# Leukocyte Kidney CL:0000738

Organism: Mus musculus
Source: Enrichr library Tabula Muris
Set type: marker genes of a cell type
Resource: https://tabula-muris.ds.czbiohub.org/

Genes (69):
Dok3, P2ry6, Nckap1l, Cd300ld, Clec7a, Runx1, Nlrp3, Il10ra, Slamf9, Lrrc25, Pik3ap1, Hck, Camk1d, Coro2a, Slc11a1, Lcp1, Mmp12, Hpgd, C3ar1, Glipr1, Arhgap22, Pou2f2, Stk17b, Alox5ap, Aif1,
Slc15a3, Axl, Cd52, Cd72, Pirb, Ly86, Lst1, Pilra, Mmp13, Cybb, Ccl4, Il1b, Mpeg1, Basp1, C5ar1, Lilrb4a, Ccl3, Plek, Mrc1, Lilra5, Cyth4, Tyrobp, Hcls1, Tlr2, Plbd1,
Itgax, Slamf7, Fcer1g, Apobec1, Fnbp1, Rgs10, Ptprc, Pid1, Cd86, Ptchd1, Cd14, Fcgr2b, Gpr65, Arhgap30, Arrb2, Irf5, Ms4a7, Prkcb, Csf2ra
....
- **ACTIVITY**
What's wanted is each line above, transcribed with nothing altered.

- **EXERCISE ANSWER**
# Leukocyte Kidney CL:0000738

Organism: Mus musculus
Source: Enrichr library Tabula Muris
Set type: marker genes of a cell type
Resource: https://tabula-muris.ds.czbiohub.org/

Genes (69):
Dok3, P2ry6, Nckap1l, Cd300ld, Clec7a, Runx1, Nlrp3, Il10ra, Slamf9, Lrrc25, Pik3ap1, Hck, Camk1d, Coro2a, Slc11a1, Lcp1, Mmp12, Hpgd, C3ar1, Glipr1, Arhgap22, Pou2f2, Stk17b, Alox5ap, Aif1,
Slc15a3, Axl, Cd52, Cd72, Pirb, Ly86, Lst1, Pilra, Mmp13, Cybb, Ccl4, Il1b, Mpeg1, Basp1, C5ar1, Lilrb4a, Ccl3, Plek, Mrc1, Lilra5, Cyth4, Tyrobp, Hcls1, Tlr2, Plbd1,
Itgax, Slamf7, Fcer1g, Apobec1, Fnbp1, Rgs10, Ptprc, Pid1, Cd86, Ptchd1, Cd14, Fcgr2b, Gpr65, Arhgap30, Arrb2, Irf5, Ms4a7, Prkcb, Csf2ra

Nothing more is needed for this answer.